Extracted information:
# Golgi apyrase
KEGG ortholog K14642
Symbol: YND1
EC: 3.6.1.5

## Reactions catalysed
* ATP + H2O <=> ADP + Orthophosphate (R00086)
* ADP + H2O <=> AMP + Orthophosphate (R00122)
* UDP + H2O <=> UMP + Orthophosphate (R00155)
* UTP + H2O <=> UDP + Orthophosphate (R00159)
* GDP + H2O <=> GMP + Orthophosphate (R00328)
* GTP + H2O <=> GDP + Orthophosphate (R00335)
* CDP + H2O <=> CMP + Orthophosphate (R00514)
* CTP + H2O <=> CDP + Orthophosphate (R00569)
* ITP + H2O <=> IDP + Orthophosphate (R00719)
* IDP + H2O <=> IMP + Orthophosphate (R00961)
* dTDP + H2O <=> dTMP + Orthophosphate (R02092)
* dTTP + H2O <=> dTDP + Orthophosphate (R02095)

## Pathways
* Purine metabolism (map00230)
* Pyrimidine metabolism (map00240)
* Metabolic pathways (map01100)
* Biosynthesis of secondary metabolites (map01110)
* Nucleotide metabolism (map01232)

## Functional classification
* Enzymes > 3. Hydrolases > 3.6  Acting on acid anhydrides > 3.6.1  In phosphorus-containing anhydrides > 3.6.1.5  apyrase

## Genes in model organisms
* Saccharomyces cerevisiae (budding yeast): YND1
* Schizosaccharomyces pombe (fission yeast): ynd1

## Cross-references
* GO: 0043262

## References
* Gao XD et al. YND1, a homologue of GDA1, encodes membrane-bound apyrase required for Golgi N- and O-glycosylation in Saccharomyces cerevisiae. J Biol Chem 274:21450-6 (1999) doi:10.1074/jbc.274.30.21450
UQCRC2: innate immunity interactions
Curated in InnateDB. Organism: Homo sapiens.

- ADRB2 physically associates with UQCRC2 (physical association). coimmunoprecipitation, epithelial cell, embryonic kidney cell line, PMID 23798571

...

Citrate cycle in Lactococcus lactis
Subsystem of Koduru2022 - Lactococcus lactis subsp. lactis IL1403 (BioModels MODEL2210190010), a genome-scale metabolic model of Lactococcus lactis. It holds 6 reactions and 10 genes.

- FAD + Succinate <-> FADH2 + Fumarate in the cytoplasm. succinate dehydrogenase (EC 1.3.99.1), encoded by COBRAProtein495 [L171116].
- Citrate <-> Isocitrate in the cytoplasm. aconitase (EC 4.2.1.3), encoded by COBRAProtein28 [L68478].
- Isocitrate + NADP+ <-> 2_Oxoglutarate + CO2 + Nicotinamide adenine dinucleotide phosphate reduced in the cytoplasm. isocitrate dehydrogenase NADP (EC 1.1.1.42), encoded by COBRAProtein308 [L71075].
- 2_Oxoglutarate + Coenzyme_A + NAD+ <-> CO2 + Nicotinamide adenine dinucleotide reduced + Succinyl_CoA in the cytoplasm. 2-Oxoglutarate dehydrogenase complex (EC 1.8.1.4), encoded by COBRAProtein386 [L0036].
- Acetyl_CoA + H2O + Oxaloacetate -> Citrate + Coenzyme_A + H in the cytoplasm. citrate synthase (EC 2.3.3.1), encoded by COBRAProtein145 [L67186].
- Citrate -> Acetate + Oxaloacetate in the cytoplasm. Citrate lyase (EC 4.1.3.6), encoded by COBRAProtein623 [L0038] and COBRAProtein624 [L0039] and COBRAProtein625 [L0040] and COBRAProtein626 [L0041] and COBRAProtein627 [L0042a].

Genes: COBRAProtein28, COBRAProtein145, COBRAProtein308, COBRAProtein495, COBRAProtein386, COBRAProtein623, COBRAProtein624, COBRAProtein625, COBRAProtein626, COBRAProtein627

==

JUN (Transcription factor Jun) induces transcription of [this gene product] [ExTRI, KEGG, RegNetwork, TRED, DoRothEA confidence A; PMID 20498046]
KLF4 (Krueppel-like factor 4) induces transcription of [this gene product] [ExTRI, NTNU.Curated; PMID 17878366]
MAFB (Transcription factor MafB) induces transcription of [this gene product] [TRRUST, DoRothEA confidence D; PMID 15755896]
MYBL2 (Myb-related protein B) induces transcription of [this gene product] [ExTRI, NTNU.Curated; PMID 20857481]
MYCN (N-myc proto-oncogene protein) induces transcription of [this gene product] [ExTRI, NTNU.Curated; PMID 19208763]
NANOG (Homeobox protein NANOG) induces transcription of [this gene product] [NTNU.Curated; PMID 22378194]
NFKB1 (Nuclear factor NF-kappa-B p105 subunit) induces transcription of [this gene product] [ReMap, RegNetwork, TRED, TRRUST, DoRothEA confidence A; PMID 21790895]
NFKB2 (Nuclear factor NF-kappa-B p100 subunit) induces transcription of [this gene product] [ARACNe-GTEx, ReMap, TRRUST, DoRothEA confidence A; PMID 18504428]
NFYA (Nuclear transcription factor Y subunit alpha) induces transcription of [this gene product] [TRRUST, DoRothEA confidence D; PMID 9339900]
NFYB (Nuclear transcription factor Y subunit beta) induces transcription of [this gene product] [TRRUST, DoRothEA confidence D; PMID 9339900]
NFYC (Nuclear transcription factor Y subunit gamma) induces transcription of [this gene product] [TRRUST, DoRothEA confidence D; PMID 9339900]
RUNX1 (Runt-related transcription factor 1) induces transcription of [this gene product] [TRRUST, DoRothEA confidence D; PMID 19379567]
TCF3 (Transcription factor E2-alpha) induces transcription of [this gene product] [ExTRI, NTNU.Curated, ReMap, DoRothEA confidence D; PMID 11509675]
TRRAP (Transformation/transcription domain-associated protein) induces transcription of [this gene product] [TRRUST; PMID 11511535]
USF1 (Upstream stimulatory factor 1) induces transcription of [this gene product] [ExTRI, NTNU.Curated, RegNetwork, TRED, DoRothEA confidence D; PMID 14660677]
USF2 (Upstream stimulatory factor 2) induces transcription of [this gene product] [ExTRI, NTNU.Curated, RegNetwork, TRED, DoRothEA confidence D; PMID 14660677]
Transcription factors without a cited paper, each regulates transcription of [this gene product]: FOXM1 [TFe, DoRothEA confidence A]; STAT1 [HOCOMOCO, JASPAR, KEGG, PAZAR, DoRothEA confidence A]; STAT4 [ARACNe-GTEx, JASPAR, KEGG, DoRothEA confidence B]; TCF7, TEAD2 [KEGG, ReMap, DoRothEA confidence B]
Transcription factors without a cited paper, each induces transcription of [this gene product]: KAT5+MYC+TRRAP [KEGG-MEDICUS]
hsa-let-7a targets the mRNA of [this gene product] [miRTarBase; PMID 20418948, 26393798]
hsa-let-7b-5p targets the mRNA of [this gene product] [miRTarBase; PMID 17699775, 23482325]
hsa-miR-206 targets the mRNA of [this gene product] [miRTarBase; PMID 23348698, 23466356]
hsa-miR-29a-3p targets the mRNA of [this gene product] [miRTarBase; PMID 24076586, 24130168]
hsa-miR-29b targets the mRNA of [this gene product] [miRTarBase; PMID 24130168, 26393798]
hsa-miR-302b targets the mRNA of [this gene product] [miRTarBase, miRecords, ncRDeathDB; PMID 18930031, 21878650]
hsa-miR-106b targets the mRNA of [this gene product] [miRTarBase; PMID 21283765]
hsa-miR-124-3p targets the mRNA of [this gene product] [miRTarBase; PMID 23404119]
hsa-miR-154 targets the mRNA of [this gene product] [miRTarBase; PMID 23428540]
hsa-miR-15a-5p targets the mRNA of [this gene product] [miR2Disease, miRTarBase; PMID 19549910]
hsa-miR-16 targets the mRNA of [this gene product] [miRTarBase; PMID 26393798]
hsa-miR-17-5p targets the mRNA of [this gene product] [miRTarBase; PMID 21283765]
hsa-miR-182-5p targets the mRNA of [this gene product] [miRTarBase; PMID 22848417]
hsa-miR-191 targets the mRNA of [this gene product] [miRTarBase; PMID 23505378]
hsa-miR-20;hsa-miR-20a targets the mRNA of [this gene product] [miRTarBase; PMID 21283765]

Exercise requirements: State how many lines of the records above contain "Nuclear", with no words besides the number.

Completed exercise: 5